WHAT TO WORK ON: Which lines run from the start of the data below to the line containing "Database: Harmonizome dataset"? Set them down exactly, with none added.

INFORMATION SUPPLIED:

Gene list: CD4
Species: Homo sapiens
Database: Harmonizome dataset Pathway Commons Protein-Protein Interactions
Description: CD4 molecule. This gene encodes a membrane glycoprotein of T lymphocytes that interacts with major histocompatibility complex class II antigenes and is also a receptor for the human immunodeficiency virus. This gene is expressed not only in T lymphocytes, but also in B cells, macrophages, and granulocytes. It is also expressed in specific regions of the brain. The protein functions to initiate or augment the early phase of T-cell activation, and may function as an important mediator of indirect neuronal damage in infectious and immune-mediated diseases of the central nervous system. Multiple alternatively spliced transcript variants encoding different isoforms have been identified in this gene. [provided by RefSeq, Aug 2010] (NCBI Entrez Gene Database, 920)
Link: http://www.ncbi.nlm.nih.gov/gene/920
Set type: interacting protein
Association: protein-protein associations from low-throughput or high-throughput protein-protein interaction data
Measurement: association by data aggregation

Genes (166):
ABCB1, ACTB, ADRB2, ANXA1, ANXA2, ANXA6, ATP5F1A, BTRC, CALM1, CAMK2A, CBL, CCR5, CD2, CD247, CD274, CD28, CD38, CD3D, CD3E, CD3G, CD44, CD5, CD53, CD80, CD81,
CD82, CD86, CSK, CSNK1A1, CTSD, CXCL12, CXCR4, DBNL, DDX3X, DDX5, DHRS2, DPP4, EEF1B2, EIF3B, EIF3C, EIF3D, EIF3E, EIF3I, EIF3K, EIF3M, EIF4A2, ENO1, EPS15, FARSB, FCGR3A,
FKBP1A, FYB1, GAPDH, GNAI1, GNAI2, GNAI3, GNAO1, GNAZ, GNB1, GNG2, GRAP2, H2BC7, HGS, HLA-DPA1, HLA-DQA2, HLA-DQB1, HNRNPA1, HNRNPA2B1, HNRNPD, HNRNPH1, HSP90AA1, HSP90AB1, HSPA8, HSPD1, IL16,
IL2RA, INPPL1, ITK, KCNAB2, KPNB1, LAT, LCK, LCP2, LGALS1, LRPPRC, MAP4K1, MAPK1, MAPK14, MAPK3, MARCHF4, MME, MYL12A, MYL6, NFATC2, NFATC3, NOS3, NPM1, NR3C1, NUCLEOLIN, PAG1,
PDCD1, PDCD1LG2, PHB1, PI4KA, PIK3R1, PIP, PLCG1, PPP3CB, PRKCA, PRKCB, PRKCD, PRKCG, PRKCQ, PTK2, PTK2B, PTPN11, PTPN6, PTPRC, RACK1, RAN, RANBP9, RASGRP2, RGS1, RPL11, RPL18,
RPL22, RPL7, RPL7A, RPLP0, RPLP1, RPS10, RPS12, RPS13, RPS18, RPS19, RPS24, RPS3A, RPS4X, RPS7, RPS8, RPS9, RPSA, SELL, SHC1, SPG21, SPHK1, SSRP1, STUB1, SYK, TFRC,
TNFRSF10A, TNPO1, TUBA1A, TUBB, UBB, UBC, UBL7, UNC119, VAV1, VCP, VDAC1, VDAC2, VDAC3, VIM, YBX1, ZAP70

ANSWER SPACE:
Gene list: CD4
Species: Homo sapiens
Database: Harmonizome dataset Pathway Commons Protein-Protein Interactions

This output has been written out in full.